* PROBLEM TO SOLVE:
In the entries that follow, the lines from the one with "rxn00915_c: GMP:diphosphate 5-phospho-alpha-D-ribosyltransferase" through the one with "AMP-lyase | SAICAR" are the ones to write out, exactly and with both ends included. Nothing else should appear.

* SUPPLIED MATERIAL:
========
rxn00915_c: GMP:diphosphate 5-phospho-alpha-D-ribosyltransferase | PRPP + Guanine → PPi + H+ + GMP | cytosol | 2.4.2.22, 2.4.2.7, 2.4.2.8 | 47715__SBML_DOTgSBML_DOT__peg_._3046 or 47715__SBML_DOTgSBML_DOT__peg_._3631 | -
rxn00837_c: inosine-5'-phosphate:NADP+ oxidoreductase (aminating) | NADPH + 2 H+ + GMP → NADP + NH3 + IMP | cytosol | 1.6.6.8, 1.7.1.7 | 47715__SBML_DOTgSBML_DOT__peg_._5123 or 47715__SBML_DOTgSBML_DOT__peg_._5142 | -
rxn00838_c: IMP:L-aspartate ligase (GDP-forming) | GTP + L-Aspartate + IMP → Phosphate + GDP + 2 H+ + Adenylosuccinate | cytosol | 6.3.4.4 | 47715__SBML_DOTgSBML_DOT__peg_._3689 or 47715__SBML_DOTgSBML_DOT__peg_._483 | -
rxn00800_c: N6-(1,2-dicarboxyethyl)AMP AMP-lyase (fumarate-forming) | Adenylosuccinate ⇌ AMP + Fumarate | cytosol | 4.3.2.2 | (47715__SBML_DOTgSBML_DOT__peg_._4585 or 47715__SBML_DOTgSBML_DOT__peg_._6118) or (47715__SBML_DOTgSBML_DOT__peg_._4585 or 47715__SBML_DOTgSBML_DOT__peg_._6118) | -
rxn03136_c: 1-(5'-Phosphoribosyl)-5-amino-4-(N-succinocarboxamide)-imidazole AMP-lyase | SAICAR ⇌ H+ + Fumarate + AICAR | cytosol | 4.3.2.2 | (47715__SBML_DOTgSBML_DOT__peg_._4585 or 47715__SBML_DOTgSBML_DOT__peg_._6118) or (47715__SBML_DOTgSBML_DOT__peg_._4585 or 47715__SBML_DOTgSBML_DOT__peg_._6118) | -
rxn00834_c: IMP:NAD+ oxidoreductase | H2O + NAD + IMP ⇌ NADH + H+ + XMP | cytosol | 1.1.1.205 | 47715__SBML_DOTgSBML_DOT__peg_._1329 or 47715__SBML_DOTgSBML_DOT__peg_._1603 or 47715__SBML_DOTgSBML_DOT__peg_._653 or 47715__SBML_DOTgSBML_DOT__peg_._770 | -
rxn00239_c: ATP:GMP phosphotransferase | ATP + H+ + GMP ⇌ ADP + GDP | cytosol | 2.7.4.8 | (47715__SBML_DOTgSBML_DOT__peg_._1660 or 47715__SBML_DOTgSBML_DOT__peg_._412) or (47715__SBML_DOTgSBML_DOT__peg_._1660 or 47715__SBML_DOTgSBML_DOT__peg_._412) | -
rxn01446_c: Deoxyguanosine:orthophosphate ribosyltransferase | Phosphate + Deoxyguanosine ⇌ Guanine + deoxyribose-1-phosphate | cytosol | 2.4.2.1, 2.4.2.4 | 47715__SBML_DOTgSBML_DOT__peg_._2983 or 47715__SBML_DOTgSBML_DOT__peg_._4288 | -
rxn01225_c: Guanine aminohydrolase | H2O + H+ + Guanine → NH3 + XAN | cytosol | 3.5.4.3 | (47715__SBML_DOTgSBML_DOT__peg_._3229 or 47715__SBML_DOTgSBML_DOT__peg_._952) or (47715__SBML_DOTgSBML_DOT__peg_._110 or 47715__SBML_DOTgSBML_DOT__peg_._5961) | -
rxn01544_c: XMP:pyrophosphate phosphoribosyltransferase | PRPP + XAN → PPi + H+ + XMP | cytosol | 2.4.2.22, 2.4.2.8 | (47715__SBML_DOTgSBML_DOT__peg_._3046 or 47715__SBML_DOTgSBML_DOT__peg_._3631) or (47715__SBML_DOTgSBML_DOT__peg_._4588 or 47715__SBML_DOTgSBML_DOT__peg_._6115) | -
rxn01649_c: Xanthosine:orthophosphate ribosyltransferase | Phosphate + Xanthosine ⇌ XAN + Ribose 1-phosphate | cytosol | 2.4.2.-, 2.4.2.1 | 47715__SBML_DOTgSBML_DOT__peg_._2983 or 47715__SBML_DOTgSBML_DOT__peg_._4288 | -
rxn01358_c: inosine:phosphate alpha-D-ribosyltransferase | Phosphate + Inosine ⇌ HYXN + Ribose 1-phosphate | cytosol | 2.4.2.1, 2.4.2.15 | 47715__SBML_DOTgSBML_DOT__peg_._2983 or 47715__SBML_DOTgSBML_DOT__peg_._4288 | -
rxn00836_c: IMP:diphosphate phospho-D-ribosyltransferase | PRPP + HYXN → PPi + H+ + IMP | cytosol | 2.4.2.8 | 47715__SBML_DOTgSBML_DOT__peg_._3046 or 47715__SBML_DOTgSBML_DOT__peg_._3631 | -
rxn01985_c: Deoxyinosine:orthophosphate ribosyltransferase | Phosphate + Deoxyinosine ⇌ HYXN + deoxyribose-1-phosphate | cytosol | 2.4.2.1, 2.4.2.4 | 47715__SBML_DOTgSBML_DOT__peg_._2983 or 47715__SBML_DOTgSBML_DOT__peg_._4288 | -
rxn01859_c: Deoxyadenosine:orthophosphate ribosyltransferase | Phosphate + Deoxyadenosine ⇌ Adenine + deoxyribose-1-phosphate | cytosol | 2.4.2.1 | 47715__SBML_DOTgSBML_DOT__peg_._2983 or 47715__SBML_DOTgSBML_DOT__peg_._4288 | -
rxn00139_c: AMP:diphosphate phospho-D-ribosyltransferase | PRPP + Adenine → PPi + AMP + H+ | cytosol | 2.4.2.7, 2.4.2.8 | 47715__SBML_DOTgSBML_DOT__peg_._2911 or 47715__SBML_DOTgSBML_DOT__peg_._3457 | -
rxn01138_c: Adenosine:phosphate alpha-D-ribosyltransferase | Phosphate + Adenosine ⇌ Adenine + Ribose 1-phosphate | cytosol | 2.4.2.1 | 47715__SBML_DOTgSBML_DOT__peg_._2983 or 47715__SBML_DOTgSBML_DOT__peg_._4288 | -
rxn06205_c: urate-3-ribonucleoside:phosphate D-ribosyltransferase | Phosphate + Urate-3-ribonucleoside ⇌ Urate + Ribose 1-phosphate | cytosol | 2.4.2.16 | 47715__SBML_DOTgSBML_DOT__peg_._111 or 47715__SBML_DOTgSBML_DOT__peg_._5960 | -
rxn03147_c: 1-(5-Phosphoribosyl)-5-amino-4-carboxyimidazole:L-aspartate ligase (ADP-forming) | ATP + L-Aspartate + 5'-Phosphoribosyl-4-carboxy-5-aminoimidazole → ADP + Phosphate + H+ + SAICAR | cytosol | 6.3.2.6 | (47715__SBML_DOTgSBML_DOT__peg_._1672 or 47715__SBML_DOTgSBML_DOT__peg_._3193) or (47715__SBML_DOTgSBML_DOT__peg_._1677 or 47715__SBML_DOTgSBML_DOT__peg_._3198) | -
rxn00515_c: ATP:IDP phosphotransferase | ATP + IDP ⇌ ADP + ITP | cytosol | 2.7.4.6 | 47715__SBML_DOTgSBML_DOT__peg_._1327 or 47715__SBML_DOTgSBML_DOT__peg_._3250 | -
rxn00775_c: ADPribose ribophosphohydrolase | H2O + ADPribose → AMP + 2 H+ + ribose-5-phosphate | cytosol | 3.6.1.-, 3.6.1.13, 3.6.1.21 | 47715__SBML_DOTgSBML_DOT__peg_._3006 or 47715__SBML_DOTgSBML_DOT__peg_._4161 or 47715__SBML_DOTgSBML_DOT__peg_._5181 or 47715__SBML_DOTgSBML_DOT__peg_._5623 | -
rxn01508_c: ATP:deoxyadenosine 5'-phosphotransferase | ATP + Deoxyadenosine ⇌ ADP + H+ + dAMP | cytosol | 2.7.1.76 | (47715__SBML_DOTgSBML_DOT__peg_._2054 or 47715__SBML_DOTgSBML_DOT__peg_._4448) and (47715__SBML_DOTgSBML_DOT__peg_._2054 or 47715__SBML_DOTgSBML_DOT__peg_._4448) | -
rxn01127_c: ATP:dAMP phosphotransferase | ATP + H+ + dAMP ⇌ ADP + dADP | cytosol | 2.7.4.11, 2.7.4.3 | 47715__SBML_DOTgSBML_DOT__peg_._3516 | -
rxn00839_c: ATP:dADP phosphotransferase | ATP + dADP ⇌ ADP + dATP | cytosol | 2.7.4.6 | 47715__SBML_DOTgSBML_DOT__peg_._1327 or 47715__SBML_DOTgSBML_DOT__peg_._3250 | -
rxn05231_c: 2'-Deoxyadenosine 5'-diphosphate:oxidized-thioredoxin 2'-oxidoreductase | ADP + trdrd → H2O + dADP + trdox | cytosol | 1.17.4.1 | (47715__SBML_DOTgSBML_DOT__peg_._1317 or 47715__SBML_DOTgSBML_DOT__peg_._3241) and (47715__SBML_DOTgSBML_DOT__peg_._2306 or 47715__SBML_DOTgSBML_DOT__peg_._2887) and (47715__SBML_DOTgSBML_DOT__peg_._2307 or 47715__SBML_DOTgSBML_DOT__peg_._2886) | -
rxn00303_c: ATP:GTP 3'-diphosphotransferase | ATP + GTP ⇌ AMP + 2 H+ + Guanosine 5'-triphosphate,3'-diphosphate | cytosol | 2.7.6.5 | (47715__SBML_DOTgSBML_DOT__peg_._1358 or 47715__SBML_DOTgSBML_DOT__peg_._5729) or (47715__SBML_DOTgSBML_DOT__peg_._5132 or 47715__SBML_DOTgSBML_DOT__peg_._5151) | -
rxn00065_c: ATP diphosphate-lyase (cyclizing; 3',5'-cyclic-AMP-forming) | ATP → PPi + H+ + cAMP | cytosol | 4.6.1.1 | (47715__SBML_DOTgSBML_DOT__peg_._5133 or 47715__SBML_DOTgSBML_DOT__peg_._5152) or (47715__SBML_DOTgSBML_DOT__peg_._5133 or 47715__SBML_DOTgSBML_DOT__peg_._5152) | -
========
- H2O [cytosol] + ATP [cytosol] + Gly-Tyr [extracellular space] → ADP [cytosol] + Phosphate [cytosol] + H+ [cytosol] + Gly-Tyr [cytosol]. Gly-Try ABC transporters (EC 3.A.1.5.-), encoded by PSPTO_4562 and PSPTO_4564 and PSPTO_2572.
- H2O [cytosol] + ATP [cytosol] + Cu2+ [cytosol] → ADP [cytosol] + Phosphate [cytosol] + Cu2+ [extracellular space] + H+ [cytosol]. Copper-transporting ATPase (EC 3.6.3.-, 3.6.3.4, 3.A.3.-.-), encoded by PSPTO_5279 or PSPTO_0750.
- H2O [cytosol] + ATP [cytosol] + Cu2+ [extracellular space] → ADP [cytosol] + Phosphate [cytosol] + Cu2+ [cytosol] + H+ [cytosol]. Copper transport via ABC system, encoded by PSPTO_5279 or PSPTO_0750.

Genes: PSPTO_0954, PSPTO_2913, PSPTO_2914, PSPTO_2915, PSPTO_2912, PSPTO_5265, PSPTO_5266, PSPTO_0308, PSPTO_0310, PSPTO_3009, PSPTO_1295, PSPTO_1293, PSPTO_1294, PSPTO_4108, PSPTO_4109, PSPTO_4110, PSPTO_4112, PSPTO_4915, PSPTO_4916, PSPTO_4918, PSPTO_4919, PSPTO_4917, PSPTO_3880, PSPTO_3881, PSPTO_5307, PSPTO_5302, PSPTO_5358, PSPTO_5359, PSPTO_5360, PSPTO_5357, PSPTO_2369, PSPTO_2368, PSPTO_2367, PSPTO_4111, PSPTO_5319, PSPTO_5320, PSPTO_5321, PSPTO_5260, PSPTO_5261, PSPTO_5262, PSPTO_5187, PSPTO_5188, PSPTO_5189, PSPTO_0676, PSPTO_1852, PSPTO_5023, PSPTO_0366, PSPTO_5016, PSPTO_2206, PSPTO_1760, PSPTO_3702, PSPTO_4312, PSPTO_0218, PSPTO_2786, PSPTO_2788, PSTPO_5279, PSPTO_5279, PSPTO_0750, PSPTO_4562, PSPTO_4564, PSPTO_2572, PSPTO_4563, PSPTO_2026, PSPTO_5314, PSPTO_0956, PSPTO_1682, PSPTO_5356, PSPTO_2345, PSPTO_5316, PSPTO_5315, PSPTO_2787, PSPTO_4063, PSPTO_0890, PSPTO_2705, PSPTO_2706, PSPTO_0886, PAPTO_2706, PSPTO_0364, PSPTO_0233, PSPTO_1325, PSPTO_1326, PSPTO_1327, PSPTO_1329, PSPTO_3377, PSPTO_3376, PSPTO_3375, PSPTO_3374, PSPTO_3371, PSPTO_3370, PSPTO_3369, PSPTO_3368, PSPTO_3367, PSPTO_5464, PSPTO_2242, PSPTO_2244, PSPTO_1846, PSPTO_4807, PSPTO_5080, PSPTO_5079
========
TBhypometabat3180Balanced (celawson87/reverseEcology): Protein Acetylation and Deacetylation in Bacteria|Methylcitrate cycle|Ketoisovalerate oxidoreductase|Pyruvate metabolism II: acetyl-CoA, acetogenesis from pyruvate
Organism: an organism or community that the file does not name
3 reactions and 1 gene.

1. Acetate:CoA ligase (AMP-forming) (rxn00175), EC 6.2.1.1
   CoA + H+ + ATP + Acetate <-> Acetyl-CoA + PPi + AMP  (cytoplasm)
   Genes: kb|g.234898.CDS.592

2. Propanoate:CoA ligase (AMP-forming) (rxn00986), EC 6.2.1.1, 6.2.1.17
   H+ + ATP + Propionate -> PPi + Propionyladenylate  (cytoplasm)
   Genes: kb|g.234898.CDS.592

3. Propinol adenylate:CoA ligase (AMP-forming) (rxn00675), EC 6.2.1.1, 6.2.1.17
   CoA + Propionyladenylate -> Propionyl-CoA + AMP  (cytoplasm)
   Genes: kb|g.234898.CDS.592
========
* EXERCISE RESPONSE:
rxn00915_c: GMP:diphosphate 5-phospho-alpha-D-ribosyltransferase | PRPP + Guanine → PPi + H+ + GMP | cytosol | 2.4.2.22, 2.4.2.7, 2.4.2.8 | 47715__SBML_DOTgSBML_DOT__peg_._3046 or 47715__SBML_DOTgSBML_DOT__peg_._3631 | -
rxn00837_c: inosine-5'-phosphate:NADP+ oxidoreductase (aminating) | NADPH + 2 H+ + GMP → NADP + NH3 + IMP | cytosol | 1.6.6.8, 1.7.1.7 | 47715__SBML_DOTgSBML_DOT__peg_._5123 or 47715__SBML_DOTgSBML_DOT__peg_._5142 | -
rxn00838_c: IMP:L-aspartate ligase (GDP-forming) | GTP + L-Aspartate + IMP → Phosphate + GDP + 2 H+ + Adenylosuccinate | cytosol | 6.3.4.4 | 47715__SBML_DOTgSBML_DOT__peg_._3689 or 47715__SBML_DOTgSBML_DOT__peg_._483 | -
rxn00800_c: N6-(1,2-dicarboxyethyl)AMP AMP-lyase (fumarate-forming) | Adenylosuccinate ⇌ AMP + Fumarate | cytosol | 4.3.2.2 | (47715__SBML_DOTgSBML_DOT__peg_._4585 or 47715__SBML_DOTgSBML_DOT__peg_._6118) or (47715__SBML_DOTgSBML_DOT__peg_._4585 or 47715__SBML_DOTgSBML_DOT__peg_._6118) | -
rxn03136_c: 1-(5'-Phosphoribosyl)-5-amino-4-(N-succinocarboxamide)-imidazole AMP-lyase | SAICAR ⇌ H+ + Fumarate + AICAR | cytosol | 4.3.2.2 | (47715__SBML_DOTgSBML_DOT__peg_._4585 or 47715__SBML_DOTgSBML_DOT__peg_._6118) or (47715__SBML_DOTgSBML_DOT__peg_._4585 or 47715__SBML_DOTgSBML_DOT__peg_._6118) | -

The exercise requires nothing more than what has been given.